Dataset entries:
━━━━

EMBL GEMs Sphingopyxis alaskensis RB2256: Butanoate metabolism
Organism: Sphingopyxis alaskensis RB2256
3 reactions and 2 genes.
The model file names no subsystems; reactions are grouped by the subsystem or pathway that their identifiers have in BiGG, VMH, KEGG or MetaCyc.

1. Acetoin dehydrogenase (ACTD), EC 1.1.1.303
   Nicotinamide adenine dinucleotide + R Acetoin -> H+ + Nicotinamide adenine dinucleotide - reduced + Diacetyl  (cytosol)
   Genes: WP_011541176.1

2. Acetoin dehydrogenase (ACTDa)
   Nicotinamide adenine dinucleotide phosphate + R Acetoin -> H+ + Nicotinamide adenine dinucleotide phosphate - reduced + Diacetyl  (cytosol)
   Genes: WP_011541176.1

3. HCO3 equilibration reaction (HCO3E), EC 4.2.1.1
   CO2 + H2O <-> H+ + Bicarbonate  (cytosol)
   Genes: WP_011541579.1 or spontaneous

━━━━

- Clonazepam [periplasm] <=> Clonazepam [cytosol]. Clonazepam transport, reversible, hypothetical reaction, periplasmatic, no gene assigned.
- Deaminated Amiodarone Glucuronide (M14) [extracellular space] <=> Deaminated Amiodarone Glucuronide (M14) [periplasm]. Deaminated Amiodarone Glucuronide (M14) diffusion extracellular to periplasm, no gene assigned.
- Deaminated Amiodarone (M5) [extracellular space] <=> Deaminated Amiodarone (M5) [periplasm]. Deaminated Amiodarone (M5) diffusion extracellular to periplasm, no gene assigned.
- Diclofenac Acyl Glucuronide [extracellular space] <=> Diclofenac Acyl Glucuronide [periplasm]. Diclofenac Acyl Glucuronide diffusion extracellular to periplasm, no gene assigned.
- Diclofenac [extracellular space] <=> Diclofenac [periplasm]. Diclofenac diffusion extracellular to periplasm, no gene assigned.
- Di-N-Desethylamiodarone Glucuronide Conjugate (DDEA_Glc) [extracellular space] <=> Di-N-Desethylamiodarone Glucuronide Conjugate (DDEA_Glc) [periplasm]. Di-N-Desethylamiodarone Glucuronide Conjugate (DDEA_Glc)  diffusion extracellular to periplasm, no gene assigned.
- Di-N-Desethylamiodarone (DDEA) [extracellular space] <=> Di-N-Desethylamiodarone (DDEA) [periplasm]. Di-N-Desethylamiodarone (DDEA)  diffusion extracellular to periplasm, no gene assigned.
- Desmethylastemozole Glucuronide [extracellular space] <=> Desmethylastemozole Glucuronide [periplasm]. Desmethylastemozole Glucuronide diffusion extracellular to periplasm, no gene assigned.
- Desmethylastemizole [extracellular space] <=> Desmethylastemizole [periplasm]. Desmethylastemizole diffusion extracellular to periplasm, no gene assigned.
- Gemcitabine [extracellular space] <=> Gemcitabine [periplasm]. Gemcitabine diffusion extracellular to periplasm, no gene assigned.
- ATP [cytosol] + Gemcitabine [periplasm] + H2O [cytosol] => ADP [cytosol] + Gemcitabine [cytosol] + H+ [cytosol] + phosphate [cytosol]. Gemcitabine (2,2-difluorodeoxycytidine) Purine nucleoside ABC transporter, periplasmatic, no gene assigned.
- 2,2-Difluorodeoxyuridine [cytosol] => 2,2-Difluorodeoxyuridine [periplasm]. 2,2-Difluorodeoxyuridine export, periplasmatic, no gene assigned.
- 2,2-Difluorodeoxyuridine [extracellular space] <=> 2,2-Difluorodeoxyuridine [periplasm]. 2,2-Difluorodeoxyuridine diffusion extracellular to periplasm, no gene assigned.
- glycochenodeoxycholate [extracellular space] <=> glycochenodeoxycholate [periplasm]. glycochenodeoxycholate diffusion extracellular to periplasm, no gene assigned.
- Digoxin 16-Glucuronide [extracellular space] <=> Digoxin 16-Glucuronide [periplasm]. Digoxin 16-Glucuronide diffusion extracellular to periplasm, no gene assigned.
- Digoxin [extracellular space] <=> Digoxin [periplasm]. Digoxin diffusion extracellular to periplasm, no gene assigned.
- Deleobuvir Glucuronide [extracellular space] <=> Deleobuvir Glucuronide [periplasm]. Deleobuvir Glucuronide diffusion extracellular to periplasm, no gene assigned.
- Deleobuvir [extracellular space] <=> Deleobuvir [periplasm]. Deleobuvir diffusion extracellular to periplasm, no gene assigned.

━━━━

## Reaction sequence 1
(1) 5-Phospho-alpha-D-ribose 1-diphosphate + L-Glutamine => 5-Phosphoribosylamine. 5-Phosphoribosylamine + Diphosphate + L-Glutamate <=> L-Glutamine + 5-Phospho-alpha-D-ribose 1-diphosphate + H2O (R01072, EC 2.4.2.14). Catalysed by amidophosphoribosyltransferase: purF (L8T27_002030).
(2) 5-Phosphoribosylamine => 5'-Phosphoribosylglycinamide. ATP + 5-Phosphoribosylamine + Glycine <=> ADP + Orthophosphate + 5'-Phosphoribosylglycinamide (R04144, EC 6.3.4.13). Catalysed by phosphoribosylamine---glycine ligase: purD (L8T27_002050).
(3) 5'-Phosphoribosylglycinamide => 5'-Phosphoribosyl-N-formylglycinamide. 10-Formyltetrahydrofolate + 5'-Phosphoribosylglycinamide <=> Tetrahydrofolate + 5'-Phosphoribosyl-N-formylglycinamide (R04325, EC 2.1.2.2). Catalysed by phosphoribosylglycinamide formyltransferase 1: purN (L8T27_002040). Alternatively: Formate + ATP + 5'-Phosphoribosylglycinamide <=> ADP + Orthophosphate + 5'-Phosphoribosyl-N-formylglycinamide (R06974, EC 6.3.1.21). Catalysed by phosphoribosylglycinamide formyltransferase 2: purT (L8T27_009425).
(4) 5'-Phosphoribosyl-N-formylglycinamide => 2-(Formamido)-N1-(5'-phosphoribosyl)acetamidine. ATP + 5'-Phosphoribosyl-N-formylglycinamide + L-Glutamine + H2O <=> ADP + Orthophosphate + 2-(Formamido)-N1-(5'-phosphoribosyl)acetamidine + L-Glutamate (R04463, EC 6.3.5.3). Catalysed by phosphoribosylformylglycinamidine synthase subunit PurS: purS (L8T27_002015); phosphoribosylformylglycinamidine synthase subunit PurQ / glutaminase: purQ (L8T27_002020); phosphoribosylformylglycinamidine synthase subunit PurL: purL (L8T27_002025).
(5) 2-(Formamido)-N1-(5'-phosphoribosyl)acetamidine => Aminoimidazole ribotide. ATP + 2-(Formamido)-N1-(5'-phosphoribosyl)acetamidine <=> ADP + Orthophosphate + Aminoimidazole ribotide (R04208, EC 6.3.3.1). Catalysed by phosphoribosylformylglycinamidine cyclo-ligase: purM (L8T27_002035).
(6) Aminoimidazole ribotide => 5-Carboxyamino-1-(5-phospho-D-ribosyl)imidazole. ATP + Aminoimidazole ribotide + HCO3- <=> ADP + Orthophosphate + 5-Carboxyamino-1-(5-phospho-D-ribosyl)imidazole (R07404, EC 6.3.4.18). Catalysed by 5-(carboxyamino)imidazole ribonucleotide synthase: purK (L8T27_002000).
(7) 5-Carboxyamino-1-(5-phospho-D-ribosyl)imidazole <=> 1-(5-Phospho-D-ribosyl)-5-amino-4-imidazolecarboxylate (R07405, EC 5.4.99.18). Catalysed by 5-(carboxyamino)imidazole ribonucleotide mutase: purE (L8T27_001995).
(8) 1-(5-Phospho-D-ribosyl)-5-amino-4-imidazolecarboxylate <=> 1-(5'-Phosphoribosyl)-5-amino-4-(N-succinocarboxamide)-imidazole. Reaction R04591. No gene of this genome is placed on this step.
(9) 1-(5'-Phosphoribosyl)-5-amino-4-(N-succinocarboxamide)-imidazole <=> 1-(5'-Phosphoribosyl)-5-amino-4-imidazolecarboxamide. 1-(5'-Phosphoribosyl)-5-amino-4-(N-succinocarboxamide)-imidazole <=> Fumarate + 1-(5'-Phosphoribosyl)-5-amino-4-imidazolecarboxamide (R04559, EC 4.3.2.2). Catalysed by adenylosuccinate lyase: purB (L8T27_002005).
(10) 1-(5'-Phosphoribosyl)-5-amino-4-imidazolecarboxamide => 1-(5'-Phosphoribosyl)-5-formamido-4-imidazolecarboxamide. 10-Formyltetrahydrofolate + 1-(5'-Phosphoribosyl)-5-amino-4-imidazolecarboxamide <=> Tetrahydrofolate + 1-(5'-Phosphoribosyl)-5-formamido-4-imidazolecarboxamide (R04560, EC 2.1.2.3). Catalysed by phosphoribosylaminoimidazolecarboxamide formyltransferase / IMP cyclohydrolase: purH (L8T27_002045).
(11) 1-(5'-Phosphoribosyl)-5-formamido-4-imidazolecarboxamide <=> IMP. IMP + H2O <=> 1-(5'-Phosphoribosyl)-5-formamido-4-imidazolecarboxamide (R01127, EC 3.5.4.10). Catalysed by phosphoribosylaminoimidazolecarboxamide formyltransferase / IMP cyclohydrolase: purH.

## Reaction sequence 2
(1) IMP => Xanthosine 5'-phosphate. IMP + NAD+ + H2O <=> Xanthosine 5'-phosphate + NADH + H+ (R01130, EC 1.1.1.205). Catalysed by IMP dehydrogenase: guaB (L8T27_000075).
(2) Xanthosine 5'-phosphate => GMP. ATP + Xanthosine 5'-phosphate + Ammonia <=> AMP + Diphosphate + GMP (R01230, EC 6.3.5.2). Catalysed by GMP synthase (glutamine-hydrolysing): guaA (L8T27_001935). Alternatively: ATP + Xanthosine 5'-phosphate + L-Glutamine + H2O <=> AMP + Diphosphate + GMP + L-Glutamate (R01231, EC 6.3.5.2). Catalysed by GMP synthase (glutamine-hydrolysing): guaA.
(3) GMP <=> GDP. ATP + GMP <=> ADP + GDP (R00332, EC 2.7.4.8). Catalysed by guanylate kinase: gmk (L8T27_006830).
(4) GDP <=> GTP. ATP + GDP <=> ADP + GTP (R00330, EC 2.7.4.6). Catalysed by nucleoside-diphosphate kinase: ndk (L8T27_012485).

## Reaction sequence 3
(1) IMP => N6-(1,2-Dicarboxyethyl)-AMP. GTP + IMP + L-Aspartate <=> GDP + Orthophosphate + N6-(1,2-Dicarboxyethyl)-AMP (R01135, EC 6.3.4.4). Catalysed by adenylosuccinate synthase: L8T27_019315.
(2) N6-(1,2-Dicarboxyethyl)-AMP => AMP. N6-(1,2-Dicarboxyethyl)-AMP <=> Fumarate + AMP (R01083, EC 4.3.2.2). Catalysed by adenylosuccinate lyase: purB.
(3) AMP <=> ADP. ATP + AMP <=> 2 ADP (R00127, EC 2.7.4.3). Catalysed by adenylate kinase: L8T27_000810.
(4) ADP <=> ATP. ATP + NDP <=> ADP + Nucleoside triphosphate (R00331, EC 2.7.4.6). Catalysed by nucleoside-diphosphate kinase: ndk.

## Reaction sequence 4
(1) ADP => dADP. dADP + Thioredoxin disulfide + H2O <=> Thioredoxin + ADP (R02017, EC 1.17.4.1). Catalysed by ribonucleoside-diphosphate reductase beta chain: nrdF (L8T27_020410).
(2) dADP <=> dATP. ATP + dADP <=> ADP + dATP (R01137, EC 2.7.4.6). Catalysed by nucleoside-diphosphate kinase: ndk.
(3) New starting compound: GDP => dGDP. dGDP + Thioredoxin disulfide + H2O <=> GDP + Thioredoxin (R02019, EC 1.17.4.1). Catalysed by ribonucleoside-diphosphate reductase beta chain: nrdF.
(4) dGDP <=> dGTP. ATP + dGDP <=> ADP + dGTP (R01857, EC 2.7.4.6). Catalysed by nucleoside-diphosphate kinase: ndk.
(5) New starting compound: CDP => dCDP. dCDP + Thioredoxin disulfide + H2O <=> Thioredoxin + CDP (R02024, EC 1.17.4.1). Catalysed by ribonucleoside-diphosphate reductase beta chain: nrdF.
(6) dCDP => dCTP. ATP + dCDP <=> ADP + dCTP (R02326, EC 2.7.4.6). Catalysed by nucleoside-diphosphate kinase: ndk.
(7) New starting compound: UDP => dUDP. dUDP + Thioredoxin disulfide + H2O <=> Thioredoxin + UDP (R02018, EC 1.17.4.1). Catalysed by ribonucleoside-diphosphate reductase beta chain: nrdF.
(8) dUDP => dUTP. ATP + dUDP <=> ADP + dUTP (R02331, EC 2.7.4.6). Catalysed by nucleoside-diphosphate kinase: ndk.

━━━━

Task statement: From the entries above, work out the number of lines containing the string "cyclohydrolase" and give that number by itself.

Result of the task: 2